A while back I was chatting with a friend about recruitment and she told me a story of an email she received from a recruiter via LinkedIn for a completely unsuitable position.  She asked the sender if they'd even bothered to read her CV to which she got the reply that he has too many to read all of them.  Not only is it incredulous that a professional (and I use that term loosely) recruiter is essentially asking other people to do their job for them, but in this instance they obviously haven't done even the most basic of checks as that friend was Trisha Gee.  For those who don't know Trish, she's exceedingly well known in the Java community, presents at conferences worldwide, an organiser at Devoxx and a JavaOne Rock Star! so there's no excuse for this behaviour.

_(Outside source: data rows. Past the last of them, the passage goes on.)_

# Parabacteroides distasonis GP102

Carbohydrate-active enzymes of this genome, by CAZy family (locus or protein name [GenBank protein]).
Taxonomy ID: 823
Lineage: cellular organisms; Bacteria; Pseudomonadati; FCB group; Bacteroidota/Chlorobiota group; Bacteroidota; Bacteroidia; Bacteroidales; Tannerellaceae; Parabacteroides
Glycoside Hydrolases (GH) in 114 proteins; GlycosylTransferases (GT) in 92 proteins; Polysaccharide Lyases (PL) in 1 proteins; Carbohydrate Esterases (CE) in 7 proteins; Carbohydrate-Binding Modules (CBM) in 18 proteins

GH2 (9): Q8809_18195 [WMI41884.1]; Q8809_05550 [WMI43796.1]; Q8809_19760 [WMI42181.1]; Q8809_01135 [WMI42956.1]; Q8809_18315 [WMI41907.1]; Q8809_18320 [WMI41908.1]; Q8809_11555 (GalB) [WMI44931.1]; Q8809_10090 [WMI44654.1]; Q8809_08200 [WMI44300.1]
GH3 (7): Q8809_17985 (BglX) [WMI41842.1]; Q8809_06640 (Xyl3A) [WMI44002.1]; Q8809_17980 (BglX) [WMI41841.1]; Q8809_18200 [WMI41885.1]; Q8809_03480 [WMI43398.1]; Q8809_13525 [WMI45025.1]; Q8809_10605 (BglX) [WMI44753.1]
GH8 (1): Q8809_22655 [WMI42710.1]
GH13 (7): Q8809_04165 (PulA) [WMI43532.1]; Q8809_05280 [WMI43744.1]; Q8809_05275 [WMI43743.1]; Q8809_20515 [WMI42320.1]; Q8809_21735 [WMI42543.1]; Q8809_15730 [WMI41413.1]; Q8809_15745 [WMI41416.1]
GH15 (1): Q8809_22435 [WMI42670.1]
GH16 (1): Q8809_17945 [WMI41834.1]
GH20 (6): Q8809_04090 [WMI43517.1]; Q8809_00110 [WMI42769.1]; Q8809_07415 [WMI44146.1]; Q8809_17400 [WMI41728.1]; Q8809_14520 [WMI41181.1]; Q8809_08225 [WMI44304.1]
GH23 (2): Q8809_04910 [WMI43673.1]; Q8809_05740 [WMI43831.1]
GH23+CBM50+CBM50 (1): Q8809_14755 [WMI41227.1]
GH24 (1): Q8809_17000 [WMI41654.1]
GH26 (3): Q8809_00160 [WMI42779.1]; Q8809_18770 (fragment) [WMI41993.1]; Q8809_18775 (fragment) [WMI41994.1]
GH27+CBM35 (1): Q8809_09330 [WMI44517.1]
GH29 (1): Q8809_15710 [WMI41409.1]
GH30 (2): Q8809_21790 [WMI42553.1]; Q8809_01895 [WMI43099.1]
GH31 (3): Q8809_18190 [WMI41883.1]; Q8809_20520 [WMI42321.1]; Q8809_22420 (fragment) [WMI42668.1]
GH32 (1): Q8809_19720 [WMI42173.1]
GH35 (1): Q8809_09105 [WMI44473.1]
GH36 (2): Q8809_00300 [WMI42806.1]; Q8809_10235 [WMI44681.1]
GH38 (2): Q8809_18385 [WMI41921.1]; Q8809_01205 [WMI42970.1]
GH43 (4): Q8809_07775 [WMI44217.1]; Q8809_17970 [WMI41839.1]; Q8809_17990 [WMI41843.1]; Q8809_02075 [WMI43134.1]
GH43+CBM91 (1): Q8809_12875 [WMI40872.1]
GH51 (3): Q8809_07425 [WMI44148.1]; Q8809_09340 [WMI44519.1]; Q8809_11375 [WMI44896.1]
GH57 (1): Q8809_01040 [WMI42939.1]
GH63 (1): Q8809_18535 [WMI41949.1]
GH73 (2): Q8809_07505 [WMI44164.1]; Q8809_09075 [WMI44467.1]
GH73+CBM50 (1): Q8809_12435 [WMI40788.1]
GH76 (1): Q8809_03160 [WMI43336.1]
GH78 (6): Q8809_18145 [WMI41874.1]; Q8809_07675 [WMI44198.1]; Q8809_18415 [WMI41927.1]; Q8809_07670 [WMI44197.1]; Q8809_03295 [WMI43363.1]; Q8809_13975 [WMI41081.1]
GH84 (1): Q8809_06310 [WMI43939.1]
GH92 (13): Q8809_03465 [WMI43395.1]; Q8809_19790 [WMI42187.1]; Q8809_18380 [WMI41920.1]; Q8809_03410 [WMI43384.1]; Q8809_03455 [WMI43393.1]; Q8809_03460 [WMI43394.1]; Q8809_18390 [WMI41922.1]; Q8809_04145 [WMI43528.1]; Q8809_02050 [WMI43129.1]; Q8809_15660 [WMI41405.1]; Q8809_12895 [WMI40875.1]; Q8809_13495 [WMI40987.1]; Q8809_18425 [WMI45038.1]
GH95 (1): Q8809_14035 [WMI45026.1]
GH97 (3): Q8809_16760 [WMI41607.1]; Q8809_16325 [WMI41529.1]; Q8809_09580 [WMI44563.1]
GH109 (1): Q8809_06375 [WMI43951.1]
GH110 (1): Q8809_16290 [WMI41522.1]
GH123 (2): Q8809_03095 [WMI43323.1]; Q8809_14060 [WMI41097.1]
GH125 (1): Q8809_01855 [WMI43096.1]
GH127 (1): Q8809_19380 [WMI42111.1]
GH130 (3): Q8809_00155 [WMI42778.1]; Q8809_03930 [WMI43487.1]; Q8809_18420 [WMI41928.1]
GH133 (1): Q8809_01030 [WMI42937.1]
GH140 (1): Q8809_14250 [WMI41127.1]
GH144 (2): Q8809_17965 [WMI41838.1]; Q8809_17975 [WMI41840.1]
GH171 (1): Q8809_21430 [WMI42487.1]
GH172 (1): Q8809_14245 [WMI41126.1]
GH177 (1): Q8809_22155 [WMI42618.1]
GHnc (2): Q8809_19005 [WMI42039.1]; Q8809_14255 [WMI41128.1]
GT1 (3): Q8809_18715 [WMI41982.1]; Q8809_21700 [WMI42536.1]; Q8809_11415 [WMI44904.1]
GT2 (37): Q8809_07525 [WMI44168.1]; Q8809_05065 [WMI43702.1]; Q8809_07560 [WMI44175.1]; Q8809_17330 [WMI41715.1]; Q8809_03285 [WMI43361.1]; Q8809_05130 [WMI43714.1]; Q8809_00090 [WMI42765.1]; Q8809_07840 [WMI44230.1]; Q8809_21120 [WMI42433.1]; Q8809_03660 [WMI43433.1]; Q8809_01540 [WMI43036.1]; Q8809_17345 (fragment) [WMI41717.1]; Q8809_22085 [WMI42605.1]; Q8809_07455 [WMI44154.1]; Q8809_07515 [WMI44166.1]; Q8809_01520 [WMI43033.1]; Q8809_22780 [WMI42730.1]; Q8809_07530 [WMI44169.1]; Q8809_01500 (fragment) [WMI43029.1]; Q8809_07465 [WMI44156.1]; Q8809_00815 [WMI42899.1]; Q8809_22095 [WMI42607.1]; Q8809_01505 (fragment) [WMI43030.1]; Q8809_07520 [WMI44167.1]; Q8809_07825 [WMI44227.1]; Q8809_16015 [WMI41467.1]; Q8809_16020 [WMI41468.1]; Q8809_16150 [WMI41494.1]; Q8809_08260 [WMI44310.1]; Q8809_08140 [WMI44288.1]; Q8809_08145 [WMI44289.1]; Q8809_10860 [WMI44796.1]; Q8809_10330 [WMI44700.1]; Q8809_10885 [WMI44801.1]; Q8809_09230 [WMI44498.1]; Q8809_08135 [WMI44287.1]; Q8809_15975 [WMI45031.1]
GT3 (1): Q8809_11900 [WMI40685.1]
GT4 (25): Q8809_17325 [WMI41714.1]; Q8809_07830 [WMI44228.1]; Q8809_20955 [WMI42403.1]; Q8809_07815 [WMI44225.1]; Q8809_07460 [WMI44155.1]; Q8809_01035 [WMI42938.1]; Q8809_03645 [WMI43430.1]; Q8809_05095 (fragment) [WMI43707.1]; Q8809_21480 [WMI42496.1]; Q8809_03650 [WMI43431.1]; Q8809_14660 [WMI41208.1]; Q8809_16010 [WMI41466.1]; Q8809_15965 [WMI41458.1]; Q8809_16165 [WMI41497.1]; Q8809_15985 [WMI41461.1]; Q8809_16175 (fragment) [WMI41499.1]; Q8809_09430 [WMI44534.1]; Q8809_10875 [WMI44799.1]; Q8809_08440 [WMI44345.1]; Q8809_09425 [WMI44533.1]; Q8809_09400 [WMI44529.1]; Q8809_09440 (fragment) [WMI44536.1]; Q8809_10320 [WMI44698.1]; Q8809_08445 [WMI44346.1]; Q8809_09435 [WMI44535.1]
GT5 (1): Q8809_01050 (fragment) [WMI42941.1]
GT6 (1): Q8809_16000 [WMI41464.1]
GT9 (1): Q8809_16190 [WMI41502.1]
GT19 (1): Q8809_15145 (LpxB) [WMI41302.1]
GT20 (1): Q8809_22440 [WMI42671.1]
GT28 (1): Q8809_14355 (MurG) [WMI41148.1]
GT30 (1): Q8809_13205 [WMI40931.1]
GT32 (3): Q8809_17300 (MurF) [WMI41709.1]; Q8809_07820 [WMI44226.1]; Q8809_17290 [WMI41707.1]
GT35 (1): Q8809_11905 (GlgP) [WMI40686.1]
GT51 (4): Q8809_05285 (PbpC) [WMI43745.1]; Q8809_09615 (MtgA) [WMI44570.1]; Q8809_10760 [WMI44778.1]; Q8809_05885 [WMI44994.1]
GT119 (2): Q8809_14360 [WMI41149.1]; Q8809_11080 (RodA) [WMI44837.1]
GT122 (2): Q8809_03640 [WMI43429.1]; Q8809_01510 [WMI43031.1]
GT128 (1): Q8809_08435 (fragment) [WMI44344.1]
GTnc (6): Q8809_05220 [WMI43732.1]; Q8809_07535 [WMI44170.1]; Q8809_11985 [WMI40700.1]; Q8809_16005 [WMI41465.1]; Q8809_08375 [WMI44333.1]; Q8809_08370 [WMI44332.1]
PL12 (1): Q8809_09415 [WMI45010.1]
CE4 (1): Q8809_18035 [WMI41852.1]
CE9 (3): Q8809_01165 (NagA) [WMI42962.1]; Q8809_01170 (NagA) [WMI42963.1]; Q8809_18465 (NagA) [WMI41935.1]
CE11 (1): Q8809_12460 [WMI40793.1]
CE20 (2): Q8809_17405 [WMI41729.1]; Q8809_00140 [WMI42775.1]
CBM20+CBMnc+GH77 (1): Q8809_00015 [WMI42752.1]
CBM32+GH2 (1): Q8809_17755 [WMI41797.1]
CBM48+GH13 (1): Q8809_02230 [WMI43165.1]
CBM50 (1): Q8809_02905 [WMI43291.1]
CBM50+CBM50 (1): Q8809_15510 [WMI41375.1]
CBM50+CBM50+CBM50 (1): Q8809_04900 [WMI43671.1]
CBM51 (2): Q8809_03890 [WMI43479.1]; Q8809_14235 [WMI41124.1]
CBM57 (1): Q8809_18765 [WMI41992.1]
CBM67+GH78 (2): Q8809_07665 [WMI44196.1]; Q8809_10650 [WMI44757.1]
CBM93+GH33 (1): Q8809_17395 [WMI41727.1]
CBMnc (1): Q8809_13195 [WMI40929.1]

More recently I had another recruiter approach (through a personal channel no less) wanting to work with us and insisting they had talent they absolutely knew would be suitable for us.  The thing is, we're picky about the people we hire and look for very specific traits, and this company has no idea what they are.  When pushed about how they could find exactly the people we want, the response was just the typical agency line about how they've been in the industry for years, it's what they do, yadda.  Here's a little tip for any recruiter out there reading this - I've heard this before, everyone has heard this before, why don't you try telling me something I haven't heard before? How about telling me exactly how you'll match up the candidate to the role? How about telling me why they're the best person on the market*.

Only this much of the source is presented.